Activity: When the line containing "36. cytochrome oxidase" appears in the data below, begin copying there and stop only after the line containing "Sulfate [extracellular space]".

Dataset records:
- - - - -

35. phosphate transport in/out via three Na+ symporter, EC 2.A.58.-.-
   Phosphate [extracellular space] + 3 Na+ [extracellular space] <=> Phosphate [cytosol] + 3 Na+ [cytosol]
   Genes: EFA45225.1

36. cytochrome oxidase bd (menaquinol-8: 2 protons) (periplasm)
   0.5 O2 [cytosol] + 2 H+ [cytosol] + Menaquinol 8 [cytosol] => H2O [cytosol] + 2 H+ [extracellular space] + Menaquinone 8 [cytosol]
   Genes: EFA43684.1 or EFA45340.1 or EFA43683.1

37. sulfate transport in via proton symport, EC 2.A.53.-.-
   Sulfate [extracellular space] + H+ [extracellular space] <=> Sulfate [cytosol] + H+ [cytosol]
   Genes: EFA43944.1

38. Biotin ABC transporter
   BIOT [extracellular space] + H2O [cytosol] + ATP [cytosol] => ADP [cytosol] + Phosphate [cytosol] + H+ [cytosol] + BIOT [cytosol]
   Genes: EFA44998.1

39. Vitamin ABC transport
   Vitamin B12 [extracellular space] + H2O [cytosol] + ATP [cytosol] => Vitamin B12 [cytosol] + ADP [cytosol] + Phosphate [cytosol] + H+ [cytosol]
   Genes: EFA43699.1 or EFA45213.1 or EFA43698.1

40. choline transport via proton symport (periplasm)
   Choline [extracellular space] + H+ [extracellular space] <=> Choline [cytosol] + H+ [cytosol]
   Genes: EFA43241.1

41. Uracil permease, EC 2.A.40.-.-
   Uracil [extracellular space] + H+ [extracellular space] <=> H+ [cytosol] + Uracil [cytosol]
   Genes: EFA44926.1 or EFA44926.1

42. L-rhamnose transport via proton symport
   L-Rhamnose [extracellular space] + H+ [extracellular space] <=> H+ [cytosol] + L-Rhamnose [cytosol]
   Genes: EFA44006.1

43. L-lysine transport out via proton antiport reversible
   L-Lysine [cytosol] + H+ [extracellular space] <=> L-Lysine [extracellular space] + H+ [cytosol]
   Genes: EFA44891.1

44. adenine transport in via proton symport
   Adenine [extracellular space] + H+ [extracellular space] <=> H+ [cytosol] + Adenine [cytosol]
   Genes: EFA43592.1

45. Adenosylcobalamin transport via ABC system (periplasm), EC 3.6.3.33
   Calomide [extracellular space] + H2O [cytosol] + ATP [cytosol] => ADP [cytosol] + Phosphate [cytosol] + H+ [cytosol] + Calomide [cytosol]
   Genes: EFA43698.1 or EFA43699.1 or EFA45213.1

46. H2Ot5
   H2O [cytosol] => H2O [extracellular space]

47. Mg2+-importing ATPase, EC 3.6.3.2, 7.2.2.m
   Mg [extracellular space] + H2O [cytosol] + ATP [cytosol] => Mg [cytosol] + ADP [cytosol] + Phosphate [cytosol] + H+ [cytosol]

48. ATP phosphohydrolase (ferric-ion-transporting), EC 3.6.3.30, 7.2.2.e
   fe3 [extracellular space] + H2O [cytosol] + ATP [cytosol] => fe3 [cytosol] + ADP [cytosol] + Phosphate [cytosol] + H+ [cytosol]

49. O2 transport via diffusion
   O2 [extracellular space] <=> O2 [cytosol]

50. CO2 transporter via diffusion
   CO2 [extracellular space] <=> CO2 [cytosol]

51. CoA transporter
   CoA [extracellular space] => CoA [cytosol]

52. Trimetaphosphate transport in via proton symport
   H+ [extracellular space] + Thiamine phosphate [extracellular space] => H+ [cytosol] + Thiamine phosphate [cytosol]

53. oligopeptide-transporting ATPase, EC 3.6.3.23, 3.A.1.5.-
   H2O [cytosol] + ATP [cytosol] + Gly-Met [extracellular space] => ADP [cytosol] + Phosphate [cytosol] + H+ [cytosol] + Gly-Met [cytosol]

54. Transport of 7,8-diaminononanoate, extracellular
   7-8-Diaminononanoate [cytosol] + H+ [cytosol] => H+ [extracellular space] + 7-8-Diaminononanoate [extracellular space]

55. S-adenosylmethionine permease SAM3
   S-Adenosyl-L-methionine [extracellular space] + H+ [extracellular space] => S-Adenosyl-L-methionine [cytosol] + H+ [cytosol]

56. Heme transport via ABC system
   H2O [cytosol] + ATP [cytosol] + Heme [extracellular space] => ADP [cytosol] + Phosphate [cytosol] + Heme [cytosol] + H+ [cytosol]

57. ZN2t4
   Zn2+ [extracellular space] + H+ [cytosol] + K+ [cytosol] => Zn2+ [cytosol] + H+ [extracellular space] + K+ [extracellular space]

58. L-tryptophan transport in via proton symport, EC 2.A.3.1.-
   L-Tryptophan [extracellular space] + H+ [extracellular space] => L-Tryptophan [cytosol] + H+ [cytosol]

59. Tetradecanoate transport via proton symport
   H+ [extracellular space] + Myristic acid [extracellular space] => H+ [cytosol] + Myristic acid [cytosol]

- - - - -

Solution for this task:
36. cytochrome oxidase bd (menaquinol-8: 2 protons) (periplasm)
   0.5 O2 [cytosol] + 2 H+ [cytosol] + Menaquinol 8 [cytosol] => H2O [cytosol] + 2 H+ [extracellular space] + Menaquinone 8 [cytosol]
   Genes: EFA43684.1 or EFA45340.1 or EFA43683.1

37. sulfate transport in via proton symport, EC 2.A.53.-.-
   Sulfate [extracellular space] + H+ [extracellular space] <=> Sulfate [cytosol] + H+ [cytosol]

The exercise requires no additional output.